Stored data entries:
______________________________

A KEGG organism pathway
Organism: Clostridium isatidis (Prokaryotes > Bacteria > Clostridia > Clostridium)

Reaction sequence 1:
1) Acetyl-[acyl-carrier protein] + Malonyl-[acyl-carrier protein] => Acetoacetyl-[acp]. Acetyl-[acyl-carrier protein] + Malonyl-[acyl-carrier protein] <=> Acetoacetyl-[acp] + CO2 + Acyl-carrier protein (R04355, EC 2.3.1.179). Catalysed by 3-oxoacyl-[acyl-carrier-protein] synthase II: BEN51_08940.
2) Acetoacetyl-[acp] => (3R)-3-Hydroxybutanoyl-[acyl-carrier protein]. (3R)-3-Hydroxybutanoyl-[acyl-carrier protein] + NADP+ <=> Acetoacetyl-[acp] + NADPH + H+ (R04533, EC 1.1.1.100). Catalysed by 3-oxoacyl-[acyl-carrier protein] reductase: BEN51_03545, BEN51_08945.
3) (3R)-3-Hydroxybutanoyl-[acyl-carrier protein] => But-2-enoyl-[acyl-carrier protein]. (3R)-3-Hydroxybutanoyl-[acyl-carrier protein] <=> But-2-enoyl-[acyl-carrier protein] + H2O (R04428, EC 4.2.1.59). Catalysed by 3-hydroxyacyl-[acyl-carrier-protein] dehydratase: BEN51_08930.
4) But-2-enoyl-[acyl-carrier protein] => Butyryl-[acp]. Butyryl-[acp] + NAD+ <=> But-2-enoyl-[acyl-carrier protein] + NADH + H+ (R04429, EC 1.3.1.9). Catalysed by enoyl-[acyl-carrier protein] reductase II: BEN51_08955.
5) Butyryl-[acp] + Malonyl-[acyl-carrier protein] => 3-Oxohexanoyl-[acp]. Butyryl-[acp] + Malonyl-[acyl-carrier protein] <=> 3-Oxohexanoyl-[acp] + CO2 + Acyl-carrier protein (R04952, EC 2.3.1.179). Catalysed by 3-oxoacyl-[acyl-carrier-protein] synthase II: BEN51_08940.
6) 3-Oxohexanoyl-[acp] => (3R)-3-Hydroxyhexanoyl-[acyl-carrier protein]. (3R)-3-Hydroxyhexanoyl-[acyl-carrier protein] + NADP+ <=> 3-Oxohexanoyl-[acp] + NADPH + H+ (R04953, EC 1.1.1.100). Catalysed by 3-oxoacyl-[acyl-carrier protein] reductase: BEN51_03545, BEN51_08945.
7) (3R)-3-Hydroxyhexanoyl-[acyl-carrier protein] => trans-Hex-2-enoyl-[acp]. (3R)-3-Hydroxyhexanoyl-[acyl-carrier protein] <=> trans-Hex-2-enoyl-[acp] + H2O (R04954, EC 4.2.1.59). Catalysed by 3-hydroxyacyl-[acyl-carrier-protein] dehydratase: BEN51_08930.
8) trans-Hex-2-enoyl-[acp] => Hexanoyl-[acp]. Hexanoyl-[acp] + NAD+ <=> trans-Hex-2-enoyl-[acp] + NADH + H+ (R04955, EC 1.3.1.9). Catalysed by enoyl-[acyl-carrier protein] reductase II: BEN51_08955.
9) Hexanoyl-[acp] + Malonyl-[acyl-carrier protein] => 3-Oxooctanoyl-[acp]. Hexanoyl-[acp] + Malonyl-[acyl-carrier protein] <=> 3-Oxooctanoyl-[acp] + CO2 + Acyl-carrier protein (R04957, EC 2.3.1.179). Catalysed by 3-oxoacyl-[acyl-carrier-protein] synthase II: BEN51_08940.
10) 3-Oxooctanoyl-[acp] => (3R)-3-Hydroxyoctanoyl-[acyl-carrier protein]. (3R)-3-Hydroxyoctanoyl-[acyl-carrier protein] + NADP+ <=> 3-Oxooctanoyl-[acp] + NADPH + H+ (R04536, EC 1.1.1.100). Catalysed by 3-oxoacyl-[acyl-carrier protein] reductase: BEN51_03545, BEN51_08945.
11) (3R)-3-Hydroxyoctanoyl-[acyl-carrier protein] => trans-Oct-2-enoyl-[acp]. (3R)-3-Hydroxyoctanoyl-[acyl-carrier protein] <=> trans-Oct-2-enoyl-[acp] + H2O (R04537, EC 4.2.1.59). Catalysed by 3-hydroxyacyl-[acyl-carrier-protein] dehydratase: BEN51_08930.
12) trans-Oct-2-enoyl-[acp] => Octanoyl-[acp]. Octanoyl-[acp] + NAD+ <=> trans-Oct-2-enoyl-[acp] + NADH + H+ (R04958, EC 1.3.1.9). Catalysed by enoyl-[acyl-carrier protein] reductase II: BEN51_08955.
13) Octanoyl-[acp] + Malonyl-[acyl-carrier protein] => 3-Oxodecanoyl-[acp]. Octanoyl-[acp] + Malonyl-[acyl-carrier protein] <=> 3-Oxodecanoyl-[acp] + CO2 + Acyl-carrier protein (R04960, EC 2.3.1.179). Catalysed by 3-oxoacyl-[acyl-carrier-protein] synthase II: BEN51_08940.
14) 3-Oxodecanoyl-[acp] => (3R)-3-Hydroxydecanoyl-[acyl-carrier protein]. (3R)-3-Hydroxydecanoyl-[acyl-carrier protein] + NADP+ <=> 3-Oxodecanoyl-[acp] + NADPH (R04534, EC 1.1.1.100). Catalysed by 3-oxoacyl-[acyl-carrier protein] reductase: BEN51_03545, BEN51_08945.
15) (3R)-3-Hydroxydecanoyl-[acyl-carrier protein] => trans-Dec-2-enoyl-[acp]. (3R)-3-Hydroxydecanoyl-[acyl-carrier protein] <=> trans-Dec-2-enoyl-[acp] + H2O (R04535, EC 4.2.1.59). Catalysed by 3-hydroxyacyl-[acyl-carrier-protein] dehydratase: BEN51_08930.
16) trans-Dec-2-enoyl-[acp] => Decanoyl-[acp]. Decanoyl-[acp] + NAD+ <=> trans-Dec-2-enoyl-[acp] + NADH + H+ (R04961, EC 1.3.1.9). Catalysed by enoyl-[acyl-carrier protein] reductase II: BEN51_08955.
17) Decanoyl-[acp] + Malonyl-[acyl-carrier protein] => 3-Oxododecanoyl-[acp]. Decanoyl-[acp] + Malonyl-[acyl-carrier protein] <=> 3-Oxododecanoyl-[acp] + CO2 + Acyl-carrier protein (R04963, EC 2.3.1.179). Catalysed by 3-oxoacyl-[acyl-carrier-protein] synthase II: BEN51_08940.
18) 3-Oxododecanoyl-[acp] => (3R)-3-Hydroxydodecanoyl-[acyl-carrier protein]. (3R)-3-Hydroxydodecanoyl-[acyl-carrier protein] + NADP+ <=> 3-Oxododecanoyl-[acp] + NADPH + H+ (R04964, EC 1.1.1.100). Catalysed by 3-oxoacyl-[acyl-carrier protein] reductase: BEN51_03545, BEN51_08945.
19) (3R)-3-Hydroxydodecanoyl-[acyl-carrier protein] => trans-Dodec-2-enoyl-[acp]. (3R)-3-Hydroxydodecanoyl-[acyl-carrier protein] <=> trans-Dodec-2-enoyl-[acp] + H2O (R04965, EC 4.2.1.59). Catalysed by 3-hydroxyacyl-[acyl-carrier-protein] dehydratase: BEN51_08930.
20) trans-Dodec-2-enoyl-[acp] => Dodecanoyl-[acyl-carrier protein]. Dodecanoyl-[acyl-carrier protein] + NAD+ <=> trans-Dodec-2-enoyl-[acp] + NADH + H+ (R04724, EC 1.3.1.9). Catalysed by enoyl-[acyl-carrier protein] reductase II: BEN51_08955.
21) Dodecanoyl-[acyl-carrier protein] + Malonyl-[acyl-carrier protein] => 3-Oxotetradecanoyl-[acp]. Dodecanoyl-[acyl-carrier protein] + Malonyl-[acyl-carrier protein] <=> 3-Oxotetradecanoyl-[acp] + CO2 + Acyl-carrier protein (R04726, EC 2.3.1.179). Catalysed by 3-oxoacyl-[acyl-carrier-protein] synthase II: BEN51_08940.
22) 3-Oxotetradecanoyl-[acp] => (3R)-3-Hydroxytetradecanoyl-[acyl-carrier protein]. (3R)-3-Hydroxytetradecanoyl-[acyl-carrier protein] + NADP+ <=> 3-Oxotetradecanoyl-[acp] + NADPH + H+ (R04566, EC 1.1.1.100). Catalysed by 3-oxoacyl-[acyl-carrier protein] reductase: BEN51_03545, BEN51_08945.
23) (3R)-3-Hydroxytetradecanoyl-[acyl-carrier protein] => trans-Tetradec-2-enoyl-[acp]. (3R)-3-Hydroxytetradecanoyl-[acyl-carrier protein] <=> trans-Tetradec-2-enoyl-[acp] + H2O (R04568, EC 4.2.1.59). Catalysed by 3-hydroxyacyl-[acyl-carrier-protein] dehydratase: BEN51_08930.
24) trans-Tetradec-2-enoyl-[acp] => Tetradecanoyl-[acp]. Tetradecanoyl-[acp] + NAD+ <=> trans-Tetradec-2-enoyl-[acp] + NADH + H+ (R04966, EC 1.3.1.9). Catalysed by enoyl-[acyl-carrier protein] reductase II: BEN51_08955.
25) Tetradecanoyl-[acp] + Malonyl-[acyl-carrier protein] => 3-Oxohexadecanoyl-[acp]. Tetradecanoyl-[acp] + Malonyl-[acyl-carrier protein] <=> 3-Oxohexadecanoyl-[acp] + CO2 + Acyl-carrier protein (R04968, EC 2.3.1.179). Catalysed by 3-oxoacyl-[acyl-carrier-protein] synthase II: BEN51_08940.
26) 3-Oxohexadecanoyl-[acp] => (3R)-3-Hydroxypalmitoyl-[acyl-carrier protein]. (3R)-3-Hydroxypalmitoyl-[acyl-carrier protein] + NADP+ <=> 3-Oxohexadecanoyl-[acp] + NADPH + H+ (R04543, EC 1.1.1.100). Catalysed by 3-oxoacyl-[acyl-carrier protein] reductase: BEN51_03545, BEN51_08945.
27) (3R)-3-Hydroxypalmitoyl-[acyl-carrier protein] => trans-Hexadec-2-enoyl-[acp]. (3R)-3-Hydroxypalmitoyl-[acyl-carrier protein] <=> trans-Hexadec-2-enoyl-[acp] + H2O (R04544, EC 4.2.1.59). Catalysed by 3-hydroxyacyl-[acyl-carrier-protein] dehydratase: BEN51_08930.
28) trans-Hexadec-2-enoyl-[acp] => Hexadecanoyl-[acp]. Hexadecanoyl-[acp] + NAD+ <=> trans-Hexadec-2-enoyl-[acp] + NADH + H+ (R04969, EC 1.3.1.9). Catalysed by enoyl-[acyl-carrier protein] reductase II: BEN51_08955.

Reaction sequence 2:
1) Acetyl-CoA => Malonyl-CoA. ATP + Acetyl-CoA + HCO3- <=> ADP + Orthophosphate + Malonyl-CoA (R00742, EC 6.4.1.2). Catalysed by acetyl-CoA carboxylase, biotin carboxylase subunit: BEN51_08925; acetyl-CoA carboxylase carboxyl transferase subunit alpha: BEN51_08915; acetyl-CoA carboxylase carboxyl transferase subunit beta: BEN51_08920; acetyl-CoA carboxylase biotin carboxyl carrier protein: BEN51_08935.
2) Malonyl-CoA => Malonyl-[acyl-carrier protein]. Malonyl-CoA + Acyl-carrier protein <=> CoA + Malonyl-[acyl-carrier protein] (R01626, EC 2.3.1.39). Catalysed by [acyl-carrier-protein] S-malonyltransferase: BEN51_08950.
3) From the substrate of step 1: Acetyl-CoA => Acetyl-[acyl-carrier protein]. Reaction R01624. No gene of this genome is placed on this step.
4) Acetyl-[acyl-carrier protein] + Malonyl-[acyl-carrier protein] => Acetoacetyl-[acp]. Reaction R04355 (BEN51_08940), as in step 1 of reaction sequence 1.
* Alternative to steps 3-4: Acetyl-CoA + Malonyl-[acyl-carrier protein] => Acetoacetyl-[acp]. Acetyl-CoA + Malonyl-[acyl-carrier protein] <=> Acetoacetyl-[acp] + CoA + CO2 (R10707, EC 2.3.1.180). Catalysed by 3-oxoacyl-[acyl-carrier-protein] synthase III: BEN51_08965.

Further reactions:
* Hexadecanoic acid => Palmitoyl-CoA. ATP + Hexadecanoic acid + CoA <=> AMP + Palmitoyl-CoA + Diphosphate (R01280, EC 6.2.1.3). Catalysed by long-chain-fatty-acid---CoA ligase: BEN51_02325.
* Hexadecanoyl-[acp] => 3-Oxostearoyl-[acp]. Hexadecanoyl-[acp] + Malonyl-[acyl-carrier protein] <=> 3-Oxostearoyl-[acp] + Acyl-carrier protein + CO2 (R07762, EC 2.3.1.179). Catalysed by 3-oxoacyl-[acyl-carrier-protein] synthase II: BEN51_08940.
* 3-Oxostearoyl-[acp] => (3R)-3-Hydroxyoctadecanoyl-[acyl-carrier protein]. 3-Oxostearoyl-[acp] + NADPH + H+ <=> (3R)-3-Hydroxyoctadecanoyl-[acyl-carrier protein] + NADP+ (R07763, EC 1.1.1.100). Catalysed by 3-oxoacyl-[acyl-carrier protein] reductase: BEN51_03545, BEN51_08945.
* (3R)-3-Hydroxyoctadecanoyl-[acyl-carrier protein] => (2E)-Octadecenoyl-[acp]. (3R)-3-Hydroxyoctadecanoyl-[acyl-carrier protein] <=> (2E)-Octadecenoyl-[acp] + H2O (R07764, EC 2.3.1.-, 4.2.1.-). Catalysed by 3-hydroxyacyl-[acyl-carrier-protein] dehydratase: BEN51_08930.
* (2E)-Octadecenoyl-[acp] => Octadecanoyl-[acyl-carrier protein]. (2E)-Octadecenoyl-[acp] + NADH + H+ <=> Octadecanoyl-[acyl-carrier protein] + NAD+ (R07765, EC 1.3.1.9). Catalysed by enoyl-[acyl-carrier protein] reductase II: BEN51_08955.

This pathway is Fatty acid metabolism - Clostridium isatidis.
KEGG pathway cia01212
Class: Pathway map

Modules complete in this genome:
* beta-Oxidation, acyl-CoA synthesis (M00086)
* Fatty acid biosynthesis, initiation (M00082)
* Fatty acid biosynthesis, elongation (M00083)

______________________________

-- WORK TASK --
In the records, locate each line holding the string "Hydroxytetradecanoyl" and copy it.

-- ANSWER SPACE --
22) 3-Oxotetradecanoyl-[acp] => (3R)-3-Hydroxytetradecanoyl-[acyl-carrier protein]. (3R)-3-Hydroxytetradecanoyl-[acyl-carrier protein] + NADP+ <=> 3-Oxotetradecanoyl-[acp] + NADPH + H+ (R04566, EC 1.1.1.100). Catalysed by 3-oxoacyl-[acyl-carrier protein] reductase: BEN51_03545, BEN51_08945.
23) (3R)-3-Hydroxytetradecanoyl-[acyl-carrier protein] => trans-Tetradec-2-enoyl-[acp]. (3R)-3-Hydroxytetradecanoyl-[acyl-carrier protein] <=> trans-Tetradec-2-enoyl-[acp] + H2O (R04568, EC 4.2.1.59). Catalysed by 3-hydroxyacyl-[acyl-carrier-protein] dehydratase: BEN51_08930.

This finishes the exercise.